Ich nahm mir vor mit einer Pace von knapp 4min/km anzugehen und nach ein paar Kilometern auf den Körper zu hören. In Wirklichkeit bin ich die ersten fünf Kilometer in 3:55/km, 3:56/km, 3:53/km, 3:58/km und 3:56/km gelaufen. So passierte ich die 5km Marke bei etwa 19:42 Minuten. In diesem Rhytmus ging es weiter bis etwa Kilometer 10. Kilometer 10 erreichte ich in 39:24 Minuten. Ich fühlte mich gut und ging auf Risiko. Ich erhöhte das Tempo auf ca. 3:45/km – 3:50/km. Bis Kilometer 16 funktionierte das wunderbar. Nun waren wir mit den Marathonläufern auf einer Strecke und ich musste ein bisschen Slalom laufen. Kilometer 16-18 waren zäh und ich hatte ein kleines Tief – das Ziel jedoch fest vor Augen. Es waren schließlich keine 5 Kilometer mehr! Ungefähr bei Kilometer 18 kamen wir am Anfang der Herrenhäuser Allee vorbei. Hier waren Zelte aufgestellt und es lief Techno! Ich dachte ich träume. Als Fan der elektronischen Musik gab mir der „Beat“ einen ordentlichen Schub. Die nächsten (und letzten) 3 Kilometer konnte ich die Pace noch einmal erhöhen und mit 3:47/km, 3:51/km, 3:40/km, 3:22/km (letzte 300m, Zieleinlauf) dem Ziel entgegen laufen.

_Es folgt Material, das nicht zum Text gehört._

Associated genes (170):
- mtor: implicated via orthology, IEA based on Mtor (Rno)
- tbl1x: implicated via orthology, IEA based on ebi (Dme)
- aqp4: marker via orthology, IEA based on Aqp4 (Rno)
- csf3: implicated via orthology, IEA based on CSF3 (Hsa)
- gad1: marker via orthology, IEA based on Gad1 (Rno) | implicated via orthology, IEA based on GAD1 (Hsa)
- capn2: implicated via orthology, IEA based on Capn2 (Rno)
- LOC100492966: marker via orthology, IEA based on C3 (Rno)
- aif1l: marker via orthology, IEA based on Aif1 (Rno)
- gja1: marker via orthology, IEA based on Gja1 (Rno)
- chrna5: implicated via orthology, IEA based on Chrna5 (Rno)
- t2r30: implicated via orthology, IEA based on TAS2R38 (Hsa)
- dusp6: marker via orthology, IEA based on Dusp6 (Rno)
- ngf: implicated via orthology, IEA based on Ngf (Rno)
- fos: marker via orthology, IEA based on Fos (Rno)
- LOC100491968: marker via orthology, IEA based on C3 (Rno)
- tph2: implicated via orthology, IEA based on Tph2 (Rno)
- cacna1i: implicated via orthology, IEA based on Cacna1i (Rno)
- anxa1.3: marker via orthology, IEA based on Anxa1 (Rno)
- LOC101734099: marker via orthology, IEA based on C3 (Rno)
- enpp2: implicated via orthology, IEA based on Enpp2 (Rno)
- ngfr: implicated via orthology, IEA based on Ngfr (Rno)
- LOC100497748: implicated via orthology, IEA based on THBD (Hsa)
- jak2: implicated via orthology, IEA based on Jak2 (Rno)
- itga5: implicated via orthology, IEA based on Itga5 (Rno)
- hmgb1: marker via orthology, IEA based on Hmgb1 (Rno)
- LOC100491214 (matrix metalloproteinase-18): implicated via orthology, IEA based on Mmp3 (Rno)
- map1lc3a: marker via orthology, IEA based on Map1lc3a (Rno)
- cat: implicated via orthology, IEA based on Cat (Rno)
- chrna7: implicated via orthology, IEA based on Chrna7 (Rno)
- mc4r: marker via orthology, IEA based on Mc4r (Rno)
- tbl1xr1: implicated via orthology, IEA based on ebi (Dme)
- cxcl12: implicated via orthology, IEA based on Cxcl12 (Rno)
- t2r5: implicated via orthology, IEA based on TAS2R38 (Hsa)
- sin3a: marker via orthology, IEA based on Sin3a (Rno)
- f2r: implicated via orthology, IEA based on F2r (Rno)
- p2rx4: implicated via orthology, IEA based on P2rx4 (Rno)
- LOC105948225: implicated via orthology, IEA based on Fcgr1a (Rno)
- LOC100494460: implicated via orthology, IEA based on Fcgr1a (Rno)
- cck: implicated via orthology, IEA based on Cck (Rno)
- ephx2: implicated via orthology, IEA based on Ephx2 (Rno)
- prkcb: implicated via orthology, IEA based on Prkcb (Rno)
- ccl5: marker via orthology, IEA based on Ccl5 (Rno)
- p2ry12: implicated via orthology, IEA based on P2ry12 (Rno)
- cxcr2: implicated via orthology, IEA based on Cxcr2 (Rno)
- pnoc: implicated via orthology, IEA based on Pnoc (Rno)
- ptger3: implicated via orthology, IEA based on Ptger3 (Rno)
- tnfrsf1a: implicated via orthology, IEA based on Tnfrsf1a (Rno)
- LOC101732815: implicated via orthology, IEA based on Fcgr1a (Rno)
- gfra1 (GDNF family receptor alpha 1): implicated via orthology, IEA based on Gfra1 (Rno)
- htr7: implicated via orthology, IEA based on Htr7 (Rno)
- akr1b1: implicated via orthology, IEA based on Akr1b1 (Rno)
- LOC100490516: implicated via orthology, IEA based on Fcgr1a (Rno)
- fcrla (high affinity immunoglobulin gamma Fc receptor I): implicated via orthology, IEA based on Fcgr1a (Rno)
- trpa1: implicated via orthology, IEA based on Trpa1 (Rno)
- ccr2: implicated via orthology, IEA based on Ccr2 (Rno), Ccr5 (Rno)
- itga3: implicated via orthology, IEA based on Itga3 (Rno)
- npy: marker via orthology, IEA based on Npy (Rno)
- grin2b: implicated via orthology, IEA based on Grin2b (Rno)
- itgb1: implicated via orthology, IEA based on Itgb1 (Rno)
- dlg4: implicated via orthology, IEA based on Dlg4 (Rno)
- jak3: marker via orthology, IEA based on Jak3 (Rno)
- cckbr (CCKBR cholecystokinin B receptor): implicated via orthology, IEA based on Cckbr (Rno)
- bdkrb2: implicated via orthology, IEA based on Bdkrb2 (Rno)
- LOC100490686 (Fc receptor-like protein 4): implicated via orthology, IEA based on Fcgr1a (Rno)
- itga1: implicated via orthology, IEA based on Itga1 (Rno)
- abat: implicated via orthology, IEA based on Abat (Rno)
- src: marker via orthology, IEA based on Src (Rno)
- ano3: implicated via orthology, IEA based on Ano3 (Rno)
- LOC100493237: implicated via orthology, IEA based on Fcgr1a (Rno)
- pomc: implicated via orthology, IEA based on Pomc (Rno)
- ntrk1 (neurotrophic receptor tyrosine kinase 1): implicated via orthology, IEA based on Ntrk1 (Rno)
- LOC100496716: implicated via orthology, IEA based on Il18 (Rno)
- tas2r7: implicated via orthology, IEA based on TAS2R38 (Hsa)
- il1r1: implicated via orthology, IEA based on Il1r1 (Rno)
- LOC100488970: implicated via orthology, IEA based on Fcgr1a (Rno)
- cat.2 (catalase, gene 2): implicated via orthology, IEA based on Cat (Rno)
- LOC105946938: marker via orthology, IEA based on Il1b (Rno) | implicated via orthology, IEA based on IL1B (Hsa), Il1b (Rno)
- adm (adrenomedullin): implicated via orthology, IEA based on Adm (Rno)
- penk: implicated via orthology, IEA based on PENK (Hsa)
- prkcg: marker via orthology, IEA based on PRKCG (Hsa)
- atm: marker via orthology, IEA based on ATM (Hsa)
- pla2g4a: implicated via orthology, IEA based on Pla2g4a (Rno)
- pde4d: marker via orthology, IEA based on Pde4d (Rno)
- ptger4: implicated via orthology, IEA based on Ptger4 (Rno)
- kmo (kynurenine 3-monooxygenase (kynurenine 3-hydroxylase)): implicated via orthology, IEA based on Kmo (Rno)
- dusp1: implicated via orthology, IEA based on Dusp1 (Rno)
- oprk1: implicated via orthology, IEA based on Oprk1 (Rno)
- cxcr4: implicated via orthology, IEA based on Cxcr4 (Rno)
- trpc1: implicated via orthology, IEA based on Trpc1 (Rno)
- LOC100494132: implicated via orthology, IEA based on Fcgr1a (Rno)
- rgs4 (regulator of G-protein signaling 4): implicated via orthology, IEA based on Rgs4 (Rno)
- il10: implicated via orthology, IEA based on IL10 (Hsa), Il10 (Rno) | marker via orthology, IEA based on Il10 (Rno)
- c3 (complement C3): marker via orthology, IEA based on C3 (Rno)
- LOC116406860: implicated via orthology, IEA based on Fcgr1a (Rno)
- LOC100485927: implicated via orthology, IEA based on Tlr2 (Rno)
- trpv1: implicated via orthology, IEA based on Trpv1 (Rno)
- fcrlb: implicated via orthology, IEA based on Fcgr1a (Rno)
- il6r: marker via orthology, IEA based on Il6r (Rno)
- XB5960289 (provisional ortholog of Fc receptor like 4): implicated via orthology, IEA based on Fcgr1a (Rno)
- ctss: implicated via orthology, IEA based on Ctss (Rno)
- bace1: implicated via orthology, IEA based on Bace1 (Rno)
- crcp (CGRP receptor component): marker via orthology, IEA based on Crcp (Rno)
- camk2a: implicated via orthology, IEA based on Camk2a (Rno)
- becn1: marker via orthology, IEA based on Becn1 (Rno)
- itpr1: marker via orthology, IEA based on Itpr1 (Rno)
- ptges3 (prostaglandin E synthase 3): implicated via orthology, IEA based on Ptges3 (Rno)
- cat.3: implicated via orthology, IEA based on Cat (Rno)
- tnf: marker via orthology, IEA based on Tnf (Rno)
- nos1: marker via orthology, IEA based on Nos1 (Rno)
- ep300: implicated via orthology, IEA based on Ep300 (Rno)
- cfl1: marker via orthology, IEA based on Cfl1 (Rno)
- t2r6: implicated via orthology, IEA based on TAS2R38 (Hsa)
- calcb: marker via orthology, IEA based on Calca (Rno)
- il18 (interleukin 18 gene 1): implicated via orthology, IEA based on Il18 (Rno)
- LOC100489735: implicated via orthology, IEA based on Mmp3 (Rno)
- tlr2: implicated via orthology, IEA based on Tlr2 (Rno)
- adrb1: implicated via orthology, IEA based on Adrb1 (Rno)
- kcnq3: marker via orthology, IEA based on Kcnq3 (Rno)
- il6: marker via orthology, IEA based on Il6 (Rno)
- men1: marker via orthology, IEA based on Men1 (Rno)
- nrg1 (neuregulin 1): marker via orthology, IEA based on Nrg1 (Rno)
- trpc6: implicated via orthology, IEA based on Trpc6 (Rno)
- ptger2: implicated via orthology, IEA based on Ptger2 (Rno)
- serpinf1: marker via orthology, IEA based on Serpinf1 (Rno)
- pawr: implicated via orthology, IEA based on Pawr (Rno)
- LOC108646250: marker via orthology, IEA based on C3 (Rno)
- ptafr: implicated via orthology, IEA based on Ptafr (Rno)
- nectin1 (nectin cell adhesion molecule 1): implicated via orthology, IEA based on Nectin1 (Rno)
- adora1: implicated via orthology, IEA based on Adora1 (Rno)
- bdnf: marker via orthology, IEA based on Bdnf (Rno) | implicated via orthology, IEA based on BDNF (Hsa), Bdnf (Rno)
- oprl1: marker via orthology, IEA based on Oprl1 (Rno)
- ppp2ca: implicated via orthology, IEA based on Ppp2ca (Rno)
- htr2a: implicated via orthology, IEA based on Htr2a (Rno)
- ntsr1: implicated via orthology, IEA based on Ntsr1 (Rno)
- ptgs2: implicated via orthology, IEA based on Ptgs2 (Rno)
- XB5991177: implicated via orthology, IEA based on Fcgr1a (Rno)
- esr2: implicated via orthology, IEA based on Esr2 (Rno)
- thbd: implicated via orthology, IEA based on THBD (Hsa)
- LOC100492134: marker via orthology, IEA based on C3 (Rno)
- t2r10: implicated via orthology, IEA based on TAS2R38 (Hsa)
- slc17a8 (solute carrier family 17 (vesicular glutamate transporter), member 8): marker via orthology, IEA based on Slc17a8 (Rno)
- nlgn2: implicated via orthology, IEA based on Nlgn2 (Rno)
- LOC100497914 (complement C3): marker via orthology, IEA based on C3 (Rno)
- adra2a: implicated via orthology, IEA based on Adra2a (Rno)
- LOC100497762: marker via orthology, IEA based on C3 (Rno)
- ptgs1: implicated via orthology, IEA based on Ptgs1 (Rno)
- ntrk2: marker via orthology, IEA based on Ntrk2 (Rno)
- tgfbr1: implicated via orthology, IEA based on Tgfbr1 (Rno)
- LOC116406732: implicated via orthology, IEA based on Fcgr1a (Rno)
- t2r2 (bitter taste receptor 2): implicated via orthology, IEA based on TAS2R38 (Hsa)
- epha4: implicated via orthology, IEA based on Epha4 (Rno)
- LOC100487834: marker via orthology, IEA based on Aqp4 (Rno)
- stat3: implicated via orthology, IEA based on Stat3 (Rno)
- LOC100491547: implicated via orthology, IEA based on Mmp3 (Rno)
- nefh: marker via orthology, IEA based on Nefh (Rno)
- adk: implicated via orthology, IEA based on Adk (Rno)
- grin2a: implicated via orthology, IEA based on Grin2a (Rno)
- LOC116406853: implicated via orthology, IEA based on Fcgr1a (Rno)
- stat3.2 (signal transducer and activator of transcription 3, gene 2): implicated via orthology, IEA based on Stat3 (Rno)
- kcnc4: implicated via orthology, IEA based on Kcnc4 (Rno)
- adra2c: implicated via orthology, IEA based on Adra2c (Rno)
- tas2r4 (taste 2 receptor member 4): implicated via orthology, IEA based on TAS2R38 (Hsa)
- mfn2: marker via orthology, IEA based on Mfn2 (Rno)
- il1b: implicated via orthology, IEA based on IL1B (Hsa), Il1b (Rno) | marker via orthology, IEA based on Il1b (Rno)
- erbb4: marker via orthology, IEA based on Erbb4 (Rno)
- hif1a: marker via orthology, IEA based on Hif1a (Rno)
- anxa1: marker via orthology, IEA based on Anxa1 (Rno)
- LOC116406858: implicated via orthology, IEA based on Fcgr1a (Rno)
- adra1a: marker via orthology, IEA based on Adra1a (Rno)
- ptger1: implicated via orthology, IEA based on Ptger1 (Rno)
Gene set: Other diseases of the digestive system K11 OTHDIG
Species: Homo sapiens
Database: Enrichr library UK Biobank GWAS v1
Set type: genes mapped to variants associated with a trait
Resource: https://www.ukbiobank.ac.uk/tag/gwas/

Genes (17):
- APOM (apolipoprotein M)
- ATP23 (ATP23 metallopeptidase and ATP synthase assembly factor homolog)
- C6orf15 (chromosome 6 open reading frame 15)
- CFB (complement factor B)
- COL11A2 (collagen type XI alpha 2 chain)
- DDR1 (discoidin domain receptor tyrosine kinase 1)
- EGFL8 (EGF like domain multiple 8)
- HLA-DQA1 (major histocompatibility complex, class II, DQ alpha 1)
- IP6K3 (inositol hexakisphosphate kinase 3)
- MICA (MHC class I polypeptide-related sequence A)
- OR2H2 (olfactory receptor family 2 subfamily H member 2)
- RING1 (ring finger protein 1)
- RPP21 (ribonuclease P subunit p21)
- TCF4 (transcription factor 4)
- TNXB (tenascin XB)
- TRIM31 (tripartite motif containing 31)
- ZFP57 (ZFP57 zinc finger protein)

Die Stimmung im Zieleinlauf, sowie auch an der Strecke, war immer sehr gut und ich wurde durch das Publikum die letzten 500 Meter ins Ziel getragen. Mit der Endzeit von 1:22:15h bin ich sehr zufrieden und habe meine eigenen Erwartungen weit übertroffen. Der Rennverlauf verlief für mich gerade zu perfekt. Das Wetter hat mitgespielt und ich konnte ohne Schmerzen oder andere Strapazen ein solides Rennen machen.

Nächste Woche beginnt der nächste Belastungsblock und ich arbeite weiter an der Form.

Am 20. Mai werde ich in Weiden beim Dental Technik Hartwich Triathlon 2017 über die Olympische Distanz an den Start gehen. 1500m schwimmen im Freibad + 4x10km schnelle Radrunden und 4×2,5km Laufkurs erwarten mich dort. Keine große Veranstaltung, jedoch ein guter Zeitpunkt für einen weiteren Formtest bevor es dann am 11. Juni in Hannover Limmer, über die Mitteldistanz, an den Start geht.